[Stored data entries]
::::::::::

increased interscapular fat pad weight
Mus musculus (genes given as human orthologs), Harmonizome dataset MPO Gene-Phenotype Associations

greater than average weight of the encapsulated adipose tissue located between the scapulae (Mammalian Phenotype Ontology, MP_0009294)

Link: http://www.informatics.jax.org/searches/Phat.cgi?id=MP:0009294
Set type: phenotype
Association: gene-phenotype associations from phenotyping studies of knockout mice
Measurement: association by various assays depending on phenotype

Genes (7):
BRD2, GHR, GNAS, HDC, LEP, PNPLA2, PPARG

::::::::::

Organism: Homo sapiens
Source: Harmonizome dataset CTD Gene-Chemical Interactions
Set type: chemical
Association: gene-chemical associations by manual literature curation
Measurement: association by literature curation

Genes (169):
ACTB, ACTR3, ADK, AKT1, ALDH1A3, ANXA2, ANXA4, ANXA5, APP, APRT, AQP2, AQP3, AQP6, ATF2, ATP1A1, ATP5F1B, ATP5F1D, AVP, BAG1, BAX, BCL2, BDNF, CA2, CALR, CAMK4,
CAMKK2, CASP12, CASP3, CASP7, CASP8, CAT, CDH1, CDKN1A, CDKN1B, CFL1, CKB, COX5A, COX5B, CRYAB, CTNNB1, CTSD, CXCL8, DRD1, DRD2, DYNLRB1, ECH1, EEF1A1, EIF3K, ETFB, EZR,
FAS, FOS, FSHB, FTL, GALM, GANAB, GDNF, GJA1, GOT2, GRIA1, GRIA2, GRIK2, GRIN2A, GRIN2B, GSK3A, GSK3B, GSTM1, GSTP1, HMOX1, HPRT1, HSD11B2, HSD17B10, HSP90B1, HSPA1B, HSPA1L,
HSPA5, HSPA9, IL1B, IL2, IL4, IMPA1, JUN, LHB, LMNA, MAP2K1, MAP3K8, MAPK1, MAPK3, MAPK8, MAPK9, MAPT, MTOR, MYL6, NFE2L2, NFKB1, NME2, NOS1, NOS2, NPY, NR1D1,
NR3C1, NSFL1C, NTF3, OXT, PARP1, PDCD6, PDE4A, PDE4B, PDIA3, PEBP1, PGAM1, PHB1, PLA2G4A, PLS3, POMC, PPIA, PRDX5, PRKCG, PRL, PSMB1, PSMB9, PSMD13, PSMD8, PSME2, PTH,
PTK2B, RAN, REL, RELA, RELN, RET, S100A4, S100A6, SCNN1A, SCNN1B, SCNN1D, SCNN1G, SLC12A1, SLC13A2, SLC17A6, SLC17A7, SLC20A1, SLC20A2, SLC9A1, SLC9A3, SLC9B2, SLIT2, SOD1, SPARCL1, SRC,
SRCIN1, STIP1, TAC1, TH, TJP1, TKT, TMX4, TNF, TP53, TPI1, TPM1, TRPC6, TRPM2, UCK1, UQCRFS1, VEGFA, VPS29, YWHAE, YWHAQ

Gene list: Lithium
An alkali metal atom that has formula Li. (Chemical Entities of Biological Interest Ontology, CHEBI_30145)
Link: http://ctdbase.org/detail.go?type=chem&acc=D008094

::::::::::

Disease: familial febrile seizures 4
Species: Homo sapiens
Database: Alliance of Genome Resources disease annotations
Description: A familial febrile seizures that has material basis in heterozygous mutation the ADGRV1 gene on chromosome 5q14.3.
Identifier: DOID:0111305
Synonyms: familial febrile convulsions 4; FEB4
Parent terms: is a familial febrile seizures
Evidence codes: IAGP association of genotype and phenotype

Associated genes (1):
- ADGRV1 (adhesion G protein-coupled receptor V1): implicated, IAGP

::::::::::

Exercise objective » Only the lines above starting at the line that holds "increased interscapular fat pad weight" and ending at the line that holds "BRD2, GHR, GNAS, HDC, LEP, PNPLA2, PPARG" are to be repeated, exactly and in full.

Output of the task »
increased interscapular fat pad weight
Mus musculus (genes given as human orthologs), Harmonizome dataset MPO Gene-Phenotype Associations

greater than average weight of the encapsulated adipose tissue located between the scapulae (Mammalian Phenotype Ontology, MP_0009294)

Link: http://www.informatics.jax.org/searches/Phat.cgi?id=MP:0009294
Set type: phenotype
Association: gene-phenotype associations from phenotyping studies of knockout mice
Measurement: association by various assays depending on phenotype

Genes (7):
BRD2, GHR, GNAS, HDC, LEP, PNPLA2, PPARG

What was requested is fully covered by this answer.